▶ _Task objective_
Work out how many lines in the records below include the string "containing", and reply with that number alone.
#### Task input ####
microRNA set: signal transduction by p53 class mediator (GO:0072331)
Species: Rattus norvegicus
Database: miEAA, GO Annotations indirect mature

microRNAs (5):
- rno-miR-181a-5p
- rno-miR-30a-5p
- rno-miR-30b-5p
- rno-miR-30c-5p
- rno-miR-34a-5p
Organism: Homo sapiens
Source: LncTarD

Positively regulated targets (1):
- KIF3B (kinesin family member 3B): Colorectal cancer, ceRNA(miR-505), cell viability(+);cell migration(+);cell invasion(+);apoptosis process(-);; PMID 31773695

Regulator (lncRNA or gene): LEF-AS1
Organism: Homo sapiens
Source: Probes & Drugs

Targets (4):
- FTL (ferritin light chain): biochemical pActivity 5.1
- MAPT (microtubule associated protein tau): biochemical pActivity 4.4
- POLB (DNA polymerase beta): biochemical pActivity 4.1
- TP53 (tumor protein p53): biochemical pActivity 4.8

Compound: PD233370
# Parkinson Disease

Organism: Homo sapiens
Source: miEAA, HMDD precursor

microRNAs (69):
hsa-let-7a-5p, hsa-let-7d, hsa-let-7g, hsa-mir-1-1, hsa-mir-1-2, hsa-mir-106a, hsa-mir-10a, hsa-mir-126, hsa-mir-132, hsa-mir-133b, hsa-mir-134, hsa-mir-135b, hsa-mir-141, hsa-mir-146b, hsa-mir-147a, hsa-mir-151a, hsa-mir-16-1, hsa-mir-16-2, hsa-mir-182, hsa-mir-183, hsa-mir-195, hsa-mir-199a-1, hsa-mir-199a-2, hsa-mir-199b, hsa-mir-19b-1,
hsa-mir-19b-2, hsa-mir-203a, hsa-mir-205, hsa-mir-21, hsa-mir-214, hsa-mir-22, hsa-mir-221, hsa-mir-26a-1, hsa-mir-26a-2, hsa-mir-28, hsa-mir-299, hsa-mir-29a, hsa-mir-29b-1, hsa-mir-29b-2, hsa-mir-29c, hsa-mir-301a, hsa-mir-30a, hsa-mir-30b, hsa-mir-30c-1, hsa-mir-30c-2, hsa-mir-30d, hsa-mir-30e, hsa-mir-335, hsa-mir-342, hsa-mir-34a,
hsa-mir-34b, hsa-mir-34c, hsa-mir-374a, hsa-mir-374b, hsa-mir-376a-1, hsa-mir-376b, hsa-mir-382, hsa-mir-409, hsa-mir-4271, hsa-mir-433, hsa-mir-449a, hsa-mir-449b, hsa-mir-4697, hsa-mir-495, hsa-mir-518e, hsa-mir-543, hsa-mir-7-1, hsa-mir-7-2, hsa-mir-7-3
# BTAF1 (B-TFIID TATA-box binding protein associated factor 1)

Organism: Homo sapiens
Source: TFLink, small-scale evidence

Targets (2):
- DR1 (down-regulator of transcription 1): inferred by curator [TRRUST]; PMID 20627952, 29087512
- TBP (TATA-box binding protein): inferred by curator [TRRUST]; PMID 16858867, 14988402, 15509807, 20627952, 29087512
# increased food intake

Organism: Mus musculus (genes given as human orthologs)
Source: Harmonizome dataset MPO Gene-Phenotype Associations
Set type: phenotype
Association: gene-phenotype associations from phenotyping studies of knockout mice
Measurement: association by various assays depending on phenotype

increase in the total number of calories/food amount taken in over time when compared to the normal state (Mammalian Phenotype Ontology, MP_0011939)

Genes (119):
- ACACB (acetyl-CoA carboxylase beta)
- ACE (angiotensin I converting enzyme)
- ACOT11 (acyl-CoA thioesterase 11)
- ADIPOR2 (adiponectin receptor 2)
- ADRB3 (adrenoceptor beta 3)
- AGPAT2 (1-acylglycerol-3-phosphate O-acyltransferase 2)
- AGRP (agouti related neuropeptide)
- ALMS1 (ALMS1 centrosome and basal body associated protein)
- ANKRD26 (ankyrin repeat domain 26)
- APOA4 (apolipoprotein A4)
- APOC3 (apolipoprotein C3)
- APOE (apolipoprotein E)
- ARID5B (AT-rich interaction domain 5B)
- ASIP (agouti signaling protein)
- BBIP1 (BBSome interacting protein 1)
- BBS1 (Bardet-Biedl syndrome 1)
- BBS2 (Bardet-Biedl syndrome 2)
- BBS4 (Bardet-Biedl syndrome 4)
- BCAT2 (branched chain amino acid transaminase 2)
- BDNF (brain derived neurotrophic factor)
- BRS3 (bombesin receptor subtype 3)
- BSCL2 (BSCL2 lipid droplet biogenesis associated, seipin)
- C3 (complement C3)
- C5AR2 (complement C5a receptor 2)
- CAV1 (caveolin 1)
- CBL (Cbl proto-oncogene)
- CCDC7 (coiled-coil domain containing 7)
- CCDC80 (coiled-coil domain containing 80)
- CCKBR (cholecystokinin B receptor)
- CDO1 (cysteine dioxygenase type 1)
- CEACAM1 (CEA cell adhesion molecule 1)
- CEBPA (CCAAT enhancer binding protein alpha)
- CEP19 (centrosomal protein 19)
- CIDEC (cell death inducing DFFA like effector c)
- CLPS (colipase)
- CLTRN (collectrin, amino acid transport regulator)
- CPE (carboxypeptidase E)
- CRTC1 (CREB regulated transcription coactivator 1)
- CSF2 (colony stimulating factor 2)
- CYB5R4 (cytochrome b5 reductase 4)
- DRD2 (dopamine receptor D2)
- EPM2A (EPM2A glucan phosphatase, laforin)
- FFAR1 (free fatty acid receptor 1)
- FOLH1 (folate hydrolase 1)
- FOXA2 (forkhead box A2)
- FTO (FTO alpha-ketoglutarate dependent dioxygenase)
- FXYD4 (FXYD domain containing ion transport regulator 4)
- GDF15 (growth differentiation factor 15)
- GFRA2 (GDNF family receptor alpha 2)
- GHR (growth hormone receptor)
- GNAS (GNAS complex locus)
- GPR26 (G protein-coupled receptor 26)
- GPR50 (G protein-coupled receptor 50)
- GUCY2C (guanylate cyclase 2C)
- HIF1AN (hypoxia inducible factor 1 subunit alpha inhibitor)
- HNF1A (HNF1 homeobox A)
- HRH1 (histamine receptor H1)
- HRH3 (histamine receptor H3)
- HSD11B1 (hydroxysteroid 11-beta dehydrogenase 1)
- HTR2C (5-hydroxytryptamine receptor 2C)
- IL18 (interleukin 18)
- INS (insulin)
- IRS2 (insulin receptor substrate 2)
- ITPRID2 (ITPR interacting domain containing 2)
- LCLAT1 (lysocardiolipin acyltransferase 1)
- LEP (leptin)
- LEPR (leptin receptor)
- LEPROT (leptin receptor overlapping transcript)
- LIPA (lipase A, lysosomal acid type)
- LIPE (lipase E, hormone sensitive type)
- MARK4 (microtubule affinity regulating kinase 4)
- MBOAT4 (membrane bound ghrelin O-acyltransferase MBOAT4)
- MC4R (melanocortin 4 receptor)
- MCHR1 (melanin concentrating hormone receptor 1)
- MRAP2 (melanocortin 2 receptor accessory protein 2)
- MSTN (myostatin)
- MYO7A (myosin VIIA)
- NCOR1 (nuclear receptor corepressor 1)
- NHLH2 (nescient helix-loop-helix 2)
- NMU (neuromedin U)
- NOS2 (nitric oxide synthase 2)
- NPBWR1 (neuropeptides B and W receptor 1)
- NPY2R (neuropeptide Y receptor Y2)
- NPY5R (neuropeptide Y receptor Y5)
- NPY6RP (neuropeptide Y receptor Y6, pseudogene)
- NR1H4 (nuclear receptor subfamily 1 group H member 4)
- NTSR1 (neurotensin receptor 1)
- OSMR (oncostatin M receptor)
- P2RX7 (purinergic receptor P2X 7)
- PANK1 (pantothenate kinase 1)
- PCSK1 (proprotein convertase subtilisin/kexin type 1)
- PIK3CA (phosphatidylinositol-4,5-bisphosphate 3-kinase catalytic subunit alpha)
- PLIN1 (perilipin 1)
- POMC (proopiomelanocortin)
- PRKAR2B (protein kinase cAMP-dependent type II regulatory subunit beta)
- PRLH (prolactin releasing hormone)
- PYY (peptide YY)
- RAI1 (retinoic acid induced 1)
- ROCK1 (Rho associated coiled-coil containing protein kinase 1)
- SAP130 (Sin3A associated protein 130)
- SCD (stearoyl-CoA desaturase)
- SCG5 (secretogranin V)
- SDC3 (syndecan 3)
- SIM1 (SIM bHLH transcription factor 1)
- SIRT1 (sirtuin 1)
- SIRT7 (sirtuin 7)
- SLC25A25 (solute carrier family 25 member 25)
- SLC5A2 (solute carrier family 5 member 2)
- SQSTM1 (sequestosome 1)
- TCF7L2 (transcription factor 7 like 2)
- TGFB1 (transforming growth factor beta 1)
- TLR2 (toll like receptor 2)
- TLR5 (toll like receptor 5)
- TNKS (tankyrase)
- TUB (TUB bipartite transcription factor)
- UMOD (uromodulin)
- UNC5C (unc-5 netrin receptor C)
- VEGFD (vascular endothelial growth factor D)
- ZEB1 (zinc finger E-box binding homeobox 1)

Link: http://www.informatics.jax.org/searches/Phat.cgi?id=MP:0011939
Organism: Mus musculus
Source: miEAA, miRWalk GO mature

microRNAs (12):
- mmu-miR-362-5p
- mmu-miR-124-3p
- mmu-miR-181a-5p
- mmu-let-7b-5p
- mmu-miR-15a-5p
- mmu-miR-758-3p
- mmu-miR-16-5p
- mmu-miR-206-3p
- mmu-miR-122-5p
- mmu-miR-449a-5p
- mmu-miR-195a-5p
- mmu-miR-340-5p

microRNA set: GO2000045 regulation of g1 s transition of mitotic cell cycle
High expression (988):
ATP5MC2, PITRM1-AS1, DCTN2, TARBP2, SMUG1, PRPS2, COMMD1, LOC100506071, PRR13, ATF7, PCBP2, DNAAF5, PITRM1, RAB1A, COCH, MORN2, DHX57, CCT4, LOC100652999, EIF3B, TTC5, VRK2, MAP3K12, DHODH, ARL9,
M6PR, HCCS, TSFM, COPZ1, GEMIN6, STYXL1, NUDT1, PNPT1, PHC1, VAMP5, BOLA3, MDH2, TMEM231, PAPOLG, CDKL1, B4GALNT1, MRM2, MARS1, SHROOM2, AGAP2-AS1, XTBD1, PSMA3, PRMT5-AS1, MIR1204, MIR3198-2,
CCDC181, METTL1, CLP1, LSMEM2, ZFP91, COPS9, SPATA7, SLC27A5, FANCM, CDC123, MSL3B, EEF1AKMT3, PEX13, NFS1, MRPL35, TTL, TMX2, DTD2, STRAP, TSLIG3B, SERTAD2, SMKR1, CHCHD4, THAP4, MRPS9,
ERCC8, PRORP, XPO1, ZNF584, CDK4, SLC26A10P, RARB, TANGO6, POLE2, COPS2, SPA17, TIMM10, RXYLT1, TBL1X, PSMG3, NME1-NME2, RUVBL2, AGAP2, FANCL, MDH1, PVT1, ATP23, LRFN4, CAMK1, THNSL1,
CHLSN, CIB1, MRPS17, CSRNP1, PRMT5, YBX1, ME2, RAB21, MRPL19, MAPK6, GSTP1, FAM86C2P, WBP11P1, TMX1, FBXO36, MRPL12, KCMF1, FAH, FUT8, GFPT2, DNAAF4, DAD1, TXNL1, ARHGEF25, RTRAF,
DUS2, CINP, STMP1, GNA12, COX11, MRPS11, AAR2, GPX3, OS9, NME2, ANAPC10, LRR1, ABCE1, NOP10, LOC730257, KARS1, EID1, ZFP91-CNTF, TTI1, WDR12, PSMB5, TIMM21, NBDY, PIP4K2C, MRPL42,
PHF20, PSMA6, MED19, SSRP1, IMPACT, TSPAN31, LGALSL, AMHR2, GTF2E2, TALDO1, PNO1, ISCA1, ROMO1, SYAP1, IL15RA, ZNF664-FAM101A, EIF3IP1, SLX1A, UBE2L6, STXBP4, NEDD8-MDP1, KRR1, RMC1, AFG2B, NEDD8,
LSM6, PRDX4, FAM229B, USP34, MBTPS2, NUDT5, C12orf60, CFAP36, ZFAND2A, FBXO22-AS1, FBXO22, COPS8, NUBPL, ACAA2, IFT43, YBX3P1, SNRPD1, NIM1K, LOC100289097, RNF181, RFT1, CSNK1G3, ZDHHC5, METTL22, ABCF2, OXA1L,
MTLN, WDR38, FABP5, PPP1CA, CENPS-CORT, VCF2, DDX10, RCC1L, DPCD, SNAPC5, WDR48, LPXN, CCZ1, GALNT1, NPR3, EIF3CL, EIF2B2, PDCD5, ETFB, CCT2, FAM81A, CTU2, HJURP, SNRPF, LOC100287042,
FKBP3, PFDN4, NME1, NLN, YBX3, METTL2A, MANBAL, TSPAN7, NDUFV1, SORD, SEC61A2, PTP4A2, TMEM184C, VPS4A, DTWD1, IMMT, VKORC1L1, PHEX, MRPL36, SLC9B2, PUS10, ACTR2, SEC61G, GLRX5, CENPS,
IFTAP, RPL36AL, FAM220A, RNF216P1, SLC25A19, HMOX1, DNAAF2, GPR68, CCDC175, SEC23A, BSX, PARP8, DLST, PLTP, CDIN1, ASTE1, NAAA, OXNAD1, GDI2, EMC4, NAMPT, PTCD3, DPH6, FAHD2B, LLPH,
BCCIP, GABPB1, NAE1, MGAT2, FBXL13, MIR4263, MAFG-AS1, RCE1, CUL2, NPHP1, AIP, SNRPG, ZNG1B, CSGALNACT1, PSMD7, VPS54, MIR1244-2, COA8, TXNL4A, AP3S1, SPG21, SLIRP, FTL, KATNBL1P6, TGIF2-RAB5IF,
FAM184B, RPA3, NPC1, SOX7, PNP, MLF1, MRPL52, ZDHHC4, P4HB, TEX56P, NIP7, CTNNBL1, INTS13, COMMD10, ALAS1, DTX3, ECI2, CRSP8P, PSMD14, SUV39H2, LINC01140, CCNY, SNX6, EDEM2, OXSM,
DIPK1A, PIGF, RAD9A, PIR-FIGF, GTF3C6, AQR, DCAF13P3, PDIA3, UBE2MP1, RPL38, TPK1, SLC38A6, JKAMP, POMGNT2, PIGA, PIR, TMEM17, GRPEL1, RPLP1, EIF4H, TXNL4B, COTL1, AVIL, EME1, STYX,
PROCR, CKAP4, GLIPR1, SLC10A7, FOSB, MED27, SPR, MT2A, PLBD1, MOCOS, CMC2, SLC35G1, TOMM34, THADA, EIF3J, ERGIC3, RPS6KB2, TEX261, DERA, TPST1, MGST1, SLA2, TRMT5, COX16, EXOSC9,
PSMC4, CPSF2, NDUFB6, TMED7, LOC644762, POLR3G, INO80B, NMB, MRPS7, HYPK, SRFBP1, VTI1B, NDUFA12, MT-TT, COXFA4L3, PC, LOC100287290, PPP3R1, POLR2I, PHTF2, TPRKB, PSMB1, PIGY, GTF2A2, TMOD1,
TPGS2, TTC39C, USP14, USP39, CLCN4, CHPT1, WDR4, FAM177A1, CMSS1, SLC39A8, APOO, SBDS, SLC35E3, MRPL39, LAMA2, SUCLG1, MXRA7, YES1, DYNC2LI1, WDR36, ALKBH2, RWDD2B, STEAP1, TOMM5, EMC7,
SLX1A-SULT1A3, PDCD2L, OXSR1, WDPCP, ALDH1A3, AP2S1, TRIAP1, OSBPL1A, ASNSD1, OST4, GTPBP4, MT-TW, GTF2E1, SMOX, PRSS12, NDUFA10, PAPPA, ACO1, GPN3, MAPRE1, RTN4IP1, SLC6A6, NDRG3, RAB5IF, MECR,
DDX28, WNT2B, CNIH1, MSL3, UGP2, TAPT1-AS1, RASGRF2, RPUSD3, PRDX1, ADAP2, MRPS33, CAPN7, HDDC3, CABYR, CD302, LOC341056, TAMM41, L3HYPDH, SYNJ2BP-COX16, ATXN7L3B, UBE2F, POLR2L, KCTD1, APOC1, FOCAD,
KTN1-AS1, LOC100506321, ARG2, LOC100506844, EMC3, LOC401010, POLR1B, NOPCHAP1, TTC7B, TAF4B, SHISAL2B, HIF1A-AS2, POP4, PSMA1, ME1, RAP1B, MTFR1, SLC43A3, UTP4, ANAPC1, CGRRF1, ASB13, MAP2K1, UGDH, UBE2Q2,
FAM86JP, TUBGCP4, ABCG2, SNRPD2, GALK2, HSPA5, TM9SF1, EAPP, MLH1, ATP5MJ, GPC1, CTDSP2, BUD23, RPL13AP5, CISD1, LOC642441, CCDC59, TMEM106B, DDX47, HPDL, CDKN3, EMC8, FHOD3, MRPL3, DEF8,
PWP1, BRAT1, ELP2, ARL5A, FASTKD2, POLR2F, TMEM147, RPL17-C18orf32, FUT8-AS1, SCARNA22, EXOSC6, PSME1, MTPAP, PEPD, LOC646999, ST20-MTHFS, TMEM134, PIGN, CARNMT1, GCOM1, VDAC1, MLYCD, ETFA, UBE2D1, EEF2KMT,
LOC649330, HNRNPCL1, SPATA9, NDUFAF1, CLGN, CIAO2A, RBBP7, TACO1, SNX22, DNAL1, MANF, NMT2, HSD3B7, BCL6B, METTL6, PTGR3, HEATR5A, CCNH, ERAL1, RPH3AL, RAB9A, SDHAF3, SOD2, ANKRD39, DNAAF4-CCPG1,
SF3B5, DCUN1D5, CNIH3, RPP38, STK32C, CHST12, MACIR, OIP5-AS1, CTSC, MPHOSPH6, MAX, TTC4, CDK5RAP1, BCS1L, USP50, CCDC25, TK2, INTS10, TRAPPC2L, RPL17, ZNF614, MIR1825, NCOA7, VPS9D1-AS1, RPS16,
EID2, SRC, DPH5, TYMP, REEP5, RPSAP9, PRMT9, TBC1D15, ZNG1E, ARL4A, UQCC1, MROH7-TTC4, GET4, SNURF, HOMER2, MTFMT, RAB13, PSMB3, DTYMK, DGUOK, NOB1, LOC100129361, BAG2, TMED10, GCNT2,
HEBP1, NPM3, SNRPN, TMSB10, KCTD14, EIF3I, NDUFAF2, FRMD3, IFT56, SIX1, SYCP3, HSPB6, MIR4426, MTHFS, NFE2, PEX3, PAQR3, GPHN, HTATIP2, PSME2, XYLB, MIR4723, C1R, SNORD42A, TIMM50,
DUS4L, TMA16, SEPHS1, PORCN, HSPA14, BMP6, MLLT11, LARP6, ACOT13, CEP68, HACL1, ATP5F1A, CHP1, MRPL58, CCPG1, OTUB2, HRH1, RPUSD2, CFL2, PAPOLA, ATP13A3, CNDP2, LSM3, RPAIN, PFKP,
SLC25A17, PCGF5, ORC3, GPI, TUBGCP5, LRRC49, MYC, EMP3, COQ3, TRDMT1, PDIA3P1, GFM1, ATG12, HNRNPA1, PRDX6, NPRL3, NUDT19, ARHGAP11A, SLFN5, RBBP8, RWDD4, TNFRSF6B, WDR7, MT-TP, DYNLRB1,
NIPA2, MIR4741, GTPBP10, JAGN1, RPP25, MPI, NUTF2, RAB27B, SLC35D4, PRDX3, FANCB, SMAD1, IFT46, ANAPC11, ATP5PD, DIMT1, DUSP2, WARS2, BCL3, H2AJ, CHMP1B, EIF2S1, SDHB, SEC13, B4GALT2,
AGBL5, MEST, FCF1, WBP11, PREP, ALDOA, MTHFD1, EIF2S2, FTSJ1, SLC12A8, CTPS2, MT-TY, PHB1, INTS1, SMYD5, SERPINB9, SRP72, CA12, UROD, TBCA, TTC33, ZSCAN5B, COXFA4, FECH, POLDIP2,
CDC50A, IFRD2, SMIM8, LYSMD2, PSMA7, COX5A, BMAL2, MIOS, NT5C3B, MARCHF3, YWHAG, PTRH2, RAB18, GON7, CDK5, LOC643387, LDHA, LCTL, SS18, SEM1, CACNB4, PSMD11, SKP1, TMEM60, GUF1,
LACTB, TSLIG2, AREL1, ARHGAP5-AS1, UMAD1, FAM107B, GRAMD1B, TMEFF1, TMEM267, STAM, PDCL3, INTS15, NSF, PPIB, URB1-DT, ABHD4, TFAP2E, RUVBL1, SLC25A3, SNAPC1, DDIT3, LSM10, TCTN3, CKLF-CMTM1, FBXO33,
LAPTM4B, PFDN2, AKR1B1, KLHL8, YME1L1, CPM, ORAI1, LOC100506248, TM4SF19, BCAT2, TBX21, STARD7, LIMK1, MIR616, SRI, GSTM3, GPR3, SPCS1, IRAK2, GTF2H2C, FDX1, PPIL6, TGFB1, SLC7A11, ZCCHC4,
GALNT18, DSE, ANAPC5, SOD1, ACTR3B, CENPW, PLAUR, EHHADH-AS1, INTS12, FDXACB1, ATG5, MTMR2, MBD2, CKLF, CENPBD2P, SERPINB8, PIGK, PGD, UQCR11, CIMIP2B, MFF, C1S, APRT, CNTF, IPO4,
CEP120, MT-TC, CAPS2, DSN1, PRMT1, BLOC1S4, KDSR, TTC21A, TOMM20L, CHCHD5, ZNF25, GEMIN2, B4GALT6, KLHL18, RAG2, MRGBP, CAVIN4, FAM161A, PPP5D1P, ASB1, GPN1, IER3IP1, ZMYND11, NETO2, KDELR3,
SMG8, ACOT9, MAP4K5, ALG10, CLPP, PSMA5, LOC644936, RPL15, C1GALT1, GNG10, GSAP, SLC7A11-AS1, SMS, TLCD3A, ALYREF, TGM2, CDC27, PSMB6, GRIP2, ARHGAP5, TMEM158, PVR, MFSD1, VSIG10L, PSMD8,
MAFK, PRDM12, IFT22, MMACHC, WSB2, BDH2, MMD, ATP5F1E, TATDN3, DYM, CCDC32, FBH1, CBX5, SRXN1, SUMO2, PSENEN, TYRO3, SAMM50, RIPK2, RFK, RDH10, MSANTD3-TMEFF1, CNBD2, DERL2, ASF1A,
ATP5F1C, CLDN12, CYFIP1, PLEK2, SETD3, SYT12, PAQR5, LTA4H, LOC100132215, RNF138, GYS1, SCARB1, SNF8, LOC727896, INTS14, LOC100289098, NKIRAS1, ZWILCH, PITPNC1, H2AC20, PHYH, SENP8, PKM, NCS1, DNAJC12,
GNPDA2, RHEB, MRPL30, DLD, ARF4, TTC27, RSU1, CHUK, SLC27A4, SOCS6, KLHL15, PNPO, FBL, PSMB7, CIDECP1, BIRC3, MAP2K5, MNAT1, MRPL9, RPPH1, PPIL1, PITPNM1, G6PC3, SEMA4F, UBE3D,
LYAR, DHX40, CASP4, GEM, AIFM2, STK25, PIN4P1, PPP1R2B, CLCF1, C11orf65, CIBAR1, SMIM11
####
▶ _Output of the exercise_
5